▶ _Directions_: Starting with the line that contains "- MDS_1673: RNAse E [K08300; EC 3.1.26.12]", reproduce each line through the end of the entries exactly as written.

+++ Input +++

RNA degradation - Ectopseudomonas mendocina NK-01
KEGG pathway pmk03018
Organism: Ectopseudomonas mendocina NK-01 (Prokaryotes > Bacteria > other Gammaproteobacteria > Ectopseudomonas)
Class: Genetic Information Processing > Folding, sorting and degradation

Genes:
- MDS_4550: dinucleoside polyphosphate hydrolase [K08311; EC 3.6.1.-]
- MDS_1673: RNAse E [K08300; EC 3.1.26.12]
- MDS_3831: ATP-dependent RNA helicase RhlB [K03732; EC 5.6.2.7]
- MDS_3310: phosphopyruvate hydratase [K01689; EC 4.2.1.11]
- MDS_3909: polynucleotide phosphorylase/polyadenylase [K00962; EC 2.7.7.8]
- MDS_0475: DEAD/DEAH box helicase domain-containing protein [K11927; EC 5.6.2.7]
- MDS_4045: DEAD/DEAH box helicase domain-containing protein [K11927; EC 5.6.2.7]
- MDS_0718: RNAse R [K12573; EC 3.1.13.1]
- MDS_2578: DEAD/DEAH box helicase domain-containing protein [K05592; EC 5.6.2.7]
- MDS_0428: ATP-dependent DNA helicase RecQ [K03654; EC 5.6.2.4]
- MDS_3039: ATP-dependent DNA helicase RecQ [K03654; EC 5.6.2.4]
- MDS_0369: transcription termination factor Rho [K03628]
- MDS_3929: molecular chaperone DnaK [K04043]
- MDS_3990: chaperonin GroEL [K04077; EC 5.6.1.7]
- MDS_0709: RNA-binding protein Hfq [K03666]
- MDS_0360: polyphosphate kinase [K00937; EC 2.7.4.1]
- MDS_3894: poly(A) polymerase [K00970; EC 2.7.7.19]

+++

▶ _Task response_:
- MDS_1673: RNAse E [K08300; EC 3.1.26.12]
- MDS_3831: ATP-dependent RNA helicase RhlB [K03732; EC 5.6.2.7]
- MDS_3310: phosphopyruvate hydratase [K01689; EC 4.2.1.11]
- MDS_3909: polynucleotide phosphorylase/polyadenylase [K00962; EC 2.7.7.8]
- MDS_0475: DEAD/DEAH box helicase domain-containing protein [K11927; EC 5.6.2.7]
- MDS_4045: DEAD/DEAH box helicase domain-containing protein [K11927; EC 5.6.2.7]
- MDS_0718: RNAse R [K12573; EC 3.1.13.1]
- MDS_2578: DEAD/DEAH box helicase domain-containing protein [K05592; EC 5.6.2.7]
- MDS_0428: ATP-dependent DNA helicase RecQ [K03654; EC 5.6.2.4]
- MDS_3039: ATP-dependent DNA helicase RecQ [K03654; EC 5.6.2.4]
- MDS_0369: transcription termination factor Rho [K03628]
- MDS_3929: molecular chaperone DnaK [K04043]
- MDS_3990: chaperonin GroEL [K04077; EC 5.6.1.7]
- MDS_0709: RNA-binding protein Hfq [K03666]
- MDS_0360: polyphosphate kinase [K00937; EC 2.7.4.1]
- MDS_3894: poly(A) polymerase [K00970; EC 2.7.7.19]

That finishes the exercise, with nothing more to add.